Courses range from refugee health care and statistical reasoning to terrorism training and international nutrition. The most recent course addition is “Confronting the Burden of Injuries: A Global Perspective.” It was designed by Adnan A. Hyder, MPH, PhD, and Maria Segui-Gomez, MD, MPH, MSc, ScD, both faculty affiliated with the School’s Center for Injury Research and Policy.

“OpenCourseWare is really a great opportunity for everyone involved. As do many of my colleagues, I work with public health researchers in developing countries on a regular basis. They just can’t afford to pay for courses; some don’t even have credit cards. So OpenCourseWare allows me to refer these individuals to the Internet where they can gain knowledge on topics they deeply care about without paying for it,” said Hyder, who is also an assistant professor in the Bloomberg School’s departments of International Health and Health Policy and Management.

Hyder said he believes one of the reasons his course was chosen for inclusion in OpenCourseWare is that it is easily comprehensible to those with no previous public health training. “There is no interaction with faculty while reviewing OpenCourseWare courses, so I would imagine that it would be difficult for a self-learner to review material that is extremely complicated or riddled with complex formulas. The ‘Burden of Injuries’ course is not only useful to clinicians, students, engineers, lawyers, etc., but it is also easily understood,” said Hyder.

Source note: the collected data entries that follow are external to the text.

Set: AK1
Species: Homo sapiens
Database: Harmonizome dataset Pathway Commons Protein-Protein Interactions
Description: adenylate kinase 1. Adenylate kinase is an enzyme involved in regulating the adenine nucleotide composition within a cell by catalyzing the reversible transfer of phosphate group among adinine nucleotides. Three isozymes of adenylate kinase have been identified in vertebrates, adenylate isozyme 1 (AK1), 2 (AK2) and 3 (AK3). AK1 is found in the cytosol of skeletal muscle, brain and erythrocytes, whereas AK2 and AK3 are found in the mitochondria of other tissues including liver and heart. AK1 was identified because of its association with a rare genetic disorder causing nonspherocytic hemolytic anemia where a mutation in the AK1 gene was found to reduce the catalytic activity of the enzyme. [provided by RefSeq, Jul 2008] (NCBI Entrez Gene Database, 203)
Link: http://www.ncbi.nlm.nih.gov/gene/203
Set type: interacting protein
Association: protein-protein associations from low-throughput or high-throughput protein-protein interaction data
Measurement: association by data aggregation

Genes (9):
TERF1 TERF2IP IDH1 APP FHL2 KMT2C UBC TINF2 TRIM63
Disease: hypertrophic cardiomyopathy 7
Species: Homo sapiens
Database: Rat Genome Database disease ontology annotations
Description: A familial hypertrophic cardiomyopathy that has material basis in heterozygous mutation in the TNNI3 gene on chromosome 19q13.4.
Identifier: DOID:0110313
Synonyms: CMH7; familial hypertrophic cardiomyopathy 7
Parent terms: is a familial hypertrophic cardiomyopathy
Evidence codes: IAGP association of genotype and phenotype; ISS sequence or structural similarity

Genes annotated directly (4):
- TNNI3 (troponin I3, cardiac type): IAGP from ClinVar; IAGP from OMIM; IAGP from ClinVar PMID:10731705; 12 more
- FHOD3 (formin homology 2 domain containing 3): IAGP from ClinVar PMID:25741868
- TNNT2 (troponin T2, cardiac type): IAGP from ClinVar PMID:17576681
- TSC2 (TSC complex subunit 2): IAGP from ClinVar PMID:25741868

OpenCourseWare was developed by the Massachusetts Institute of Technology (MIT) in 2001. In February 2005, the Bloomberg School of Public Health, Harvard University Law School’s Berkman Center for Internet and Society, Tufts University and Utah State University met with MIT to develop their own OpenCourseWare plans. The OpenCourseWare project at the Bloomberg School of Public Health is supported by a $200,000 pilot grant from the William and Flora Hewlett Foundation.